# Work item
What do the lines from the top of the data through the line with "## Function" say? Quote them exactly and include both ends.

# Material for the task
# Gamma-glutamyltranspeptidase 1 (GGT1, UniProt P19440)

Organism: Homo sapiens
EC: 2.3.2.2; 3.4.19.13; 3.4.19.14

## Function
Initiates extracellular glutathione (GSH) breakdown, provides cells with a local cysteine supply and contributes to maintain intracellular GSH level. It is part of the cell antioxidant defense mechanism. Catalyzes the transfer of the glutamyl moiety of glutathione to amino acids and dipeptide acceptors. Alternatively, glutathione can be hydrolyzed to give Cys-Gly and gamma glutamate. Isoform 3 seems to be inactive.

## Reactions catalysed
Glutathione + Water <=> Cysteinylglycine + L-Glutamic acid
Glutathione + L-Amino acid => Cysteinylglycine + (5-L-Glutamyl)-L-amino acid
Se-Methylselenocysteine => γ-Glutamyl-Se-methylselenocysteine
Leukotriene C4 + Water => Leukotriene D4 + L-Glutamic acid

## Transport
L-Amino acid [Extracellular Space] + Glutathione [Cytoplasm] => Cysteinylglycine [Cytoplasm] + (5-L-Glutamyl)-L-amino acid [Cytoplasm]; enzyme in Cell Membrane
A KEGG ortholog group

Functional classification
  KEGG Orthology (KO) > Brite Hierarchies > Protein families: genetic information processing > Ribosome biogenesis
  Ribosome biogenesis > Eukaryotic type > Pre-60S particles > Other pre-60S particles

Name of this ortholog: 60S ribosome subunit biogenesis protein NIP7
KEGG ortholog K07565
Symbol: NIP7

Genes in model organisms
  Homo sapiens (human): NIP7
  Mus musculus (house mouse): Nip7
  Drosophila melanogaster (fruit fly): CG7006
  Caenorhabditis elegans (nematode): C43E11.9
  Saccharomyces cerevisiae (budding yeast): NIP7
  Arabidopsis thaliana (thale cress): AT4G15770
  Rattus norvegicus (rat): Nip7
  Danio rerio (zebrafish): nip7
  Schizosaccharomyces pombe (fission yeast): nip7
  Oryza sativa japonica (Japanese rice): 4344241

Cross-references
  COG: COG1374

References
  Zanchin NI and Goldfarb DS. Nip7p interacts with Nop8p, an essential nucleolar protein required for 60S ribosome biogenesis, and the exosome subunit Rrp43p. Mol Cell Biol 19:1518-25 (1999) PMID:9891085
  Morello LG et al. The NIP7 protein is required for accurate pre-rRNA processing in human cells. Nucleic Acids Res 39:648-65 (2011) PMID:20798176
  Morello LG et al. The human nucleolar protein FTSJ3 associates with NIP7 and functions in pre-rRNA processing. PLoS One 6:e29174 (2011) PMID:22195017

# Solution
# Gamma-glutamyltranspeptidase 1 (GGT1, UniProt P19440)

Organism: Homo sapiens
EC: 2.3.2.2; 3.4.19.13; 3.4.19.14

## Function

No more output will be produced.